5. Il résulte de ce qui précède, sans qu’il soit besoin de se prononcer sur la fin de
non-recevoir opposée par la préfète du Val-de-Marne, ni sur la recevabilité des conclusions à fin de suspension des décisions contenues dans l’arrêté en litige autres que celles portant refus de titre de séjour, que la requête de Mme B A doit être rejetée, y compris ses conclusions accessoires aux fins d’injonction sous d’astreinte et celles présentées au titre de l’article L. 761-1 du code de justice administrative.
O R D O N N E :
Article 1er : La requête de Mme B A est rejetée.

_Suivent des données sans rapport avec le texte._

# autosomal dominant nonsyndromic hearing loss 66

Organism: Homo sapiens
Source: GenCC gene-disease validity submissions

Genes (1):
- CD164 (CD164 molecule): limited (unknown, Labcorp Genetics (formerly Invitae)) PMID:26197441

Identifier: MONDO:0014854
GO term: transcription elongation factor complex
Species: Dictyostelium discoideum
Database: Gene Ontology annotations
Description: Any protein complex that interacts with RNA polymerase II to increase (positive transcription elongation factor) or reduce (negative transcription elongation factor) the rate of transcription elongation.
Identifier: GO:0008023
Parent terms: is a nuclear protein-containing complex; part of nucleoplasm
Child terms with annotated genes: cyclin/CDK positive transcription elongation factor complex (4); Cdc73/Paf1 complex (6); NELF complex (2); DSIF complex (2); FACT complex (2); elongin complex (2)
Aspect: cellular component
Evidence codes: IBA biological aspect of ancestor; IEA electronic annotation; ISS sequence or structural similarity

Genes annotated directly (5):
- elof1 (elongation factor 1): part of, IBA
- elp4 (RNA polymerase II elongator complex subunit): part of, ISS
- ctr9 (RNA polymerase II complex component): part of, ISS
- DDB_G0285635 (hypothetical protein): part of, IEA
- spt6 (SH2 domain-containing protein): part of, IBA

Further genes annotated to more specific terms (17):
- cdc73 (RNA polymerase II complex component)
- cdk9-1 (CDK family protein kinase)
- cdk9-2 (CDK family protein kinase)
- cycK (hypothetical protein)
- DDB_G0268678 (TH1 family protein)
- DDB_G0269992 (hypothetical protein)
- DDB_G0278487 (CDK family protein kinase)
- DDB_G0284195 (hypothetical protein)
- DDB_G0284201 (hypothetical protein)
- DDB_G0286523 (hypothetical protein)
- leo1 (RNA polymerase II complex component)
- paf1 (RNA polymerase II-associated factor 1)
- spt16 (FACT complex subunit SPT16)
- spt4 (transcription initiation factor Spt4)
- spt5 (transcription initiation factor Spt5)
- ssrp1 (FACT complex subunit SSRP1)
- wdr61 (WD40 repeat-containing protein)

Article 2 : La présente ordonnance sera notifiée à Mme C B A et au ministre de l’intérieur.
Copie en sera adressée pour information au préfet du Val-de-Marne.
Fait à Melun, le 10 décembre 2024.
Le juge des référés,La greffière,
Signé : P. ZanellaSigné : O. Dusautois
La République mande et ordonne au ministre de l’intérieur en ce qui le concerne ou à tous commissaires de justice à ce requis en ce qui concerne les voies de droit commun contre les parties privées, de pourvoir à l’exécution de la présente décision.